Вопрос ордера — это вопрос решенный. Мы с вами изучаем архитектурные мастерские, правда вопрос скульптуры — беда. Он непоправимо потерян. Гений нации ушел навсегда, отлетел. Торвальдсен мог сходить с ума, хотя был гениальным скульптором-классицистом, но он ничего не мог сделать. Когда речь заходит о том, что оставила нам античность, я утверждаю — идеи! а Мираб Константинович говорил: «Форму». И то, и другое правильно. У них во всем было чувство формы, а форма бессмертна.

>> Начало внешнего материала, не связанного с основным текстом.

MRPL13, NDUFB9, ATP6V1C1, LARS1, NSUN4, NDUFB7, PRORP, CRLS1, AKIRIN2, TAF2, POTEG, ELAC2, USF2, SETDB1, TXNRD1, PAF1, COX7C, CPSF6, VPS28, POLR1F, DDX27, ANAPC1, NMT1, FASTKD5, GINS4,
NOL12, MIPEP, RNPS1, EWSR1, TRA2B, ACIN1, SNAPC4, FXN, FAM86B1, DNAJC8, DNAJC11, MRPL12, CHMP1A, PPIL2, CTNNBL1, MRPL38, RRP15, DARS2, CIAPIN1, COPS8, GTF3C5, TBCD, UBQLN4, CCNK, H2BC6,
XRCC2, CENPH, NDUFAF1, MEPCE, PNPT1, USPL1, CEP131, TRAPPC5, VHL, RBBP4, EEF1G, NDUFB8, MRPS22, THAP11, NOL8, SKIC8, PI4KA, OSTC, CFAP20, SNIP1, GTF3C6, UBR5, STARD7, MRTO4, DARS1,
DNM1L, DAP3, ANAPC5, NDUFC2, WDR25, GSTT2B, CHMP7, DIS3, HNRNPU, PPARGC1B, AK6, BANF1, RPUSD4, ZNF687, RPL6, LSG1, DNAJC9, WDR24, HJURP, IFITM3, NAPA, LSM6, RRP1, POLR3C, LARS2,
FNBP4, WDR83, C19orf53, NFYC, SEPSECS, MTRFR, CCT6A, CYB5R4, ACTR2, CHCHD1, METTL17, NPEPPS, URB2, MRPL17, XRCC5, TRAPPC8, VPS13D, GTF2A1, SRP9, NHP2, STX18, LCE1C, WDR26, SSBP1, NUP160,
PPP1R15B, PET117, MRPL50, MRPS5, MCM3AP, ESS2, GEMIN7, MAT2A, NRBP1, DCTN3, TTI2, KRTCAP2, MCM3, VPS41, SMN2, MED18, NPIPB5, NDUFB3, PSMC4, NDUFA6, RNF8, DCTN2, RNF168, PPP6R3, H3C13,
SLC25A26, E4F1, CEBPZ, ATP5F1A, SRF, RHOQ, GALP, RPL41, TUBA1A, HMGN2, PSMC2, INS, ATP5MF, CCDC174, YBX1, ARMC5, PPA2, PDE4DIP, METTL1, SRP19, RBM42, RBMXL1, SMARCB1, SRRT, KRTAP5-7,
GLE1, PGAM1, STX5, TIPIN, ZNF492, ACTR8, GET3, DR1, COG3, DOHH, PPY, NUDCD3, NCAPD2, AGAP5, NDUFS2, TIMM23, GEMIN4, PSMC1, CNOT1, C9orf78, NSMCE1, WNK1, DHFR, TRIT1, DDX18,
FAM25G, EEF2KMT, NUP155, RPL34, TPT1, CHMP5, QRSL1, MRPS7, MCL1, ZC3H8, GTF3C1, KLC2, ZCRB1, PSME1, TSEN54, POP1, STIL, POLR3D, MNAT1, PDPK1, NDUFS3, DDX59, GCN1, NCAPH, UQCRC1,
BRAT1, NAA20, MFN2, CMPK1, POLD2, SNRPA, MINDY1, SDHAF1, GOLGA8K, MRPS10, SEC16A, AGAP6, EIF2B5, MCMBP, YPEL5, USP8, PPIL4, UTP23, GTF2H2C, AFG3L2, SDHA, MRPL2, MRPL35, MAD2L1, NDUFAF8,
BAP1, TMED2, RBAK-RBAKDN, ATP5F1C, GGTLC2, PSMG1, SLC35B1, CCS, PSMB2, MIOS, LRPPRC, COX6B1, SPCS2, SRRM2, MRPL9, TIMM29, GNL3, PNN, MED7, NUDT4, MRPL20, NKAPD1, MRPS18B, YEATS2, SRPRA,
INTS14, SPDL1, CTR9, REXO2, TIMM13, SNRNP40, BARD1, TEX10, EXOSC7, HSCB, KRTAP4-2, DDX39B, COPE, MRPS27, TIMM22, TOP1, SLC25A3, MYO1H, CHMP3, DDX11, DDN, DHX16, MBTPS1, GTF2H4, NDUFS1,
MED22, UBE2L3, LARP4, BRCA1, TSSK6, RCC1L, FAM32A, COQ4, ORC1, COPS2, ZNF207, MRGBP, RTRAF, AQP7, TSG101, PMVK, ANAPC15, CCDC59, NDUFB4, IMPDH2, ERAL1, TNNT2, LAMTOR2, SLC7A5, INTS8,
TSACC, RNMT, PSMD12, POLD1, SRSF5, USP7, RIOK1, COQ7, BUB1, ATRIP, PARS2, TERF2, RPSA, NPAT, ATF4, ZNHIT6, NELFA, HLA-C, MLST8, MYBBP1A, RPUSD3, TIMCC, DHX9, RPS27, NUP153,
TCOF1, MRPL46, ATP5F1E, HAMP, GOSR2, COX6C, H2BC21, NOLC1, DHX36, BCDIN3D, MRPS9, VPS33A, ADAT3, MTRNR2L8, TOP3A, PREB, SKP1, ZNF468, CS, UQCRFS1, RHPN1, PFN1, KAT5, TUBGCP6, HNRNPL,
GJA3, NUP107, RNF4, HUS1, FIS1, TUBGCP3, ALG1L1P, OPA1, PRUNE1, ANKRD36, COX5A, ADAT2, SARNP, RTF1, KDM8, GPX2, RPL36AL, NOL11, MRPS2, MST1, MARCHF9, NPIPA1, HAPLN2, SCNM1, OGDH,
PWP1, RPL7L1, BTBD9, CHTF8, 729574, RNASEH2A, RPS19BP1, STON1-GTF2A1L, GTF2F2, RPAP3, SGF29, ZNG1C, HSD17B12, MED29, POU5F1B, ZC3H11A, REV3L, TBC1D3B, LRRC37A3, PPIE, NPM3, RPIA, FNTA, KRTAP5-9, RPTOR,
THAP12, HAUS3, ANLN, SRP68, TAF1D, MTG1, MRPS18A, HCFC1R1, UBA52, SPDYE2, MRPL23, LSM11, NFYB, AATF, NDUFS8, EIF3F, PSMB1, DOLK, CCDC51, PRKRIP1, ATP5PO, ITGB7, HMGCR, TXNL4B, TSEN34,
DPPA5, COX18, NUCB1, AASDHPPT, PLGLB2, PIGH, RRP9, ZCCHC9, TIMM9, METTL23, TWNK, FARSA, ZBTB17, MED10, UBE2C, PPP1CA, CLDN6, ARFRP1, TRIM49C, NOP53, PYROXD1, RNASEH2C, NAA25, NOM1, MRPL58,
C12orf56, MRPL3, TTK, ZNF253, CNOT9, FIP1L1, EIF2S2, CFD, NOA1, TBCE, ZNF24, MRPS31, TMX2, PPP1R7, CENPT, TLCD1, RAD51B, RPL28, LSM5, LENG1, ZBTB35, ORC3, TSPAN31, GTF3C4, SSBP3,
HSF1, THOC1, RIOK2, BRD2, POLQ, ISYNA1, GTF2H3, CHTF18, UTP11, GPX4, ISG20L2, EPOP, CCNB1, TRIM46, SREBF1, RPF2, PFDN5, NPIPA5, OR11H1, COQ5, PAQR6, NDUFA10, IFT70A, WTAP, CFDP1,
FARS2, HJV, CDC42SE1, ORC5, NPM1, ZFTRAF1, RNF14, GOLGA6L6, MRPS35, AAAS, SIN3A, KCTD10, PIGS, GOLGA6A, NOS1AP, EPN3, XRCC1, ASPM, ARGLU1, EBI3, PAICS, NDUFA2, MRM3, DDX52, OR7A10,
SDHC, SMAGP, SEM1, NFATC2IP, H2BC15, XRCC4, MEX3A, HEMK2, THG1L, ENSA, EIF1, TMEM82, KMT2D, SUGT1, MICOS10, ARPC3, OR7A17, PCYT1A, UBIAD1, SDAD1, ATP23, TRUB2, MOG, SEC63, UNC45A,
INTS15, UBA5, DRAP1, SCRT1, NUP50, MED28, NSL1, TSSK4, FDPS, SAMM50, KRT10, C1QBP, DNAAF10, CAP1, RSRC2, TEDC1, NOL7, KANSL1, YY1, RPF1, SERBP1, CD2BP2, RAC1, FTSJ3, RPS7,
PRDX1, TBP, BCS1L, FANCM, CPOX, UBXN4, YPEL1, CCNL1, ARGFX, H2AZ1, INTS6, ATP6V1H, DSN1, CTDP1, POLR1G, MRPS28, BDP1, MZT1, HSPA14, RTF2, SFSWAP, KDM2A, CEP55, FRG2, POLRMT,
H3C1, PTCD1, SKP2, LINC03124, NUP35, MIS12, BUD13, PSMD8, CAND1, CCDC137, GOLGA6L1, NBPF3, SNRPB2, S100A11, COX16, OR4F21, FADD, RTTN, NOC2L, ZNF816-ZNF321P, MRPL40, BBLN, CDC26, GTF2H1, COQ2,
MRPL22, PAQR4, GPI, RNF123, VPS37B, GON4L, POP4, COX11, POLG, H2BC18, DCAF15, CLSPN, EXOSC3, MRPS26, PFDN1, CYS1, UFM1, PEF1, CENPC, PDCD5, CARM1, SLC3A2, ZNF335, NOP9, KIF22,
RCOR1, TADA3, H2BC3, ZFP36L1, ASB6, LCMT1, BTAF1, DDIT3, ZNF559, TUBB8, SUCO, SLC30A9, LYSMD1, ACOT12, TERF1, KRAS, STAC3, TSEN2, JMJD6, PPP4R2, H2AC12, ZBTB39, OR1D2, OR5K2, RPS21,
SLC9B1, DNAJB1, FBXW11, HNRNPR, PPAT, CDCA3, BICDL2, ELOF1, AGAP2, SEC62, PITRM1, KIF20A, MRPL24, GADD45GIP1, SMG7, TWF1, DDX20, LTV1, H3-3B, ORAI3, RFFL, ADAM11, SV2A, INHBE, SPATA31A6,
RMND1, HMGA1, TM7SF2, LEO1, PIGB, CNN2, PPME1, UBE2Q1, CCDC78, EXOC5, CHURC1, UNC119, MT2A, AAMP, TAF1B, SNAP23, ENTREP3, DICER1, DCPS, CKAP2, SERINC4, CRIPTO, ERICH5, KNL1, DRG1,
SCD, TGS1, DPH1, LSM10, NUMA1, GMNN, USP17L5, ZNG1E, ZRANB2, MED21, COX4I1, ORC4, PDCD7, RBIS, HMGB1, MRPL54, TSLIG3B, FAM219A, NME6, TEPSIN, PPP1R14B, CWF19L2, CLK2, RAB26, POLG2,
STAT5A, PDCD6IP, YPEL3, CHKA, METAP1, PPHLN1, WBP1, ACTR10, DCLRE1B, DBF4, ELOC, MRE11, PRKAG1, PGPEP1, USP39, WDR46, NBPF15, HNRNPH3, SUGP2, CENPX, MAU2, HSP90AB1, NDUFA3, ZBTB7A, MANF,
H3-3A, IBA57, DHX30, CCDC9, ESPN, GGNBP2, SIGLEC14, GATAD2A, TUBA1B, ARRB1, JKAMP, TDP2, RNH1, DNAJA1, YAE1, VPS37C, TRMT6, LTB4R2, SPATA31G1, EMC6, DIMT1, BCL2L1, OGA, PNISR, CEP68,
RAB7A, FBLIM1, GART, DNLZ, GET1, RARS1, HSD11B1L, MSH2, KIFC2, ATP1B3, SYNCRIP, SLX1A, HOXA13, TPRKB, GNG13, TEFM, STRAP, ZNF217, VDAC1, TBC1D22B, LSP1, PCNX3, GPATCH1, RPL29, SLC52A2,
IDH3A, DNMT1, PSMG2, MRPL44, TMT1A

Cells: NCI-H23 (Lung Adenocarcinoma Cell Line)
Setup: Timecourse, 21 Days
Phenotype: cell proliferation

Эллада. Остановившееся время — главный пафос этой странной, метафизической культуры, которая воевала, голодала, страдала и создавала. У меня есть такая культурная аналогия — не точно такая же, но все-таки есть. Вот Андрей Арсентьевич Тарковский. Бывает же такое слово «абсолютный гений». Как он в «Андрее Рублеве» показал страшную жизнь России. Помните эти бесконечные дороги, эту бесконечную слякоть, бесконечную нищету, эту, даже, не забеленность, а беспредельную грязь. Ненависть друг к другу. Помните тех двух князей? Нашествие Адыгея. Куликовская битва прошла, и мы говорим: «Все! Конец татаро-монгольскому игу!» Но они-то тогда не знали, что конец. Те пошатнуться-то пошатнулись, но набегать набегали. Для них не существовало брат ты или не брат, сват или не сват — ничего. Только власть, деньги — вечно и навсегда! Да что это такое?! А в России, в этот момент, какой расцвет культуры! Просто невероятный! Феофан Грек, Андрей Рублев. А сколько греческих книг, сколько знаний по античности! А какая культура в Москве и в Звенигороде! И, конечно, расцвет архитектуры и иконописи на рубеже 14–15 веков, когда вроде бы татарского ига нет, но вокруг Москвы что-то собирается. Глаза друг другу выкалывают, бандиты в лесах пристают:
«А вы куда идете?»
«А мы идем в Звенигород, к Юрию Звенигородскому».
«Ну, идите-идите, сделайте ему что-нибудь»
И тут же глаза идущим быстренько выцарапывают.
Никакого общего дела, никакого представления. Одно понятие: «Мне! И только мне!» Это ужас какой-то, но и он куда-то растаял. Тарковский сделал весь фильм черно-белым, а в самом конце иконы-то цветные. От них свет идет. Эта тема очень острая.
И греки все время друг друга били. Что они делали в Пелопоннесскую войну? В персидскую ладно, для них персы — не люди. А Спарта? Сколько они воевали? Сколько они друг друга положили? Весь пассионарный состав. Самый пик расцвета культуры и профессиональной философии, когда создается платоновская Академия и Аристотельский лицей, и, когда Аристотель является воспитателем Македонского. Видите, какая интересная жизнь? И это, конечно, все отражается в драматургии. Драматургия отвечает на эти вопросы. Только у греков возможна такая идеальность и структурность.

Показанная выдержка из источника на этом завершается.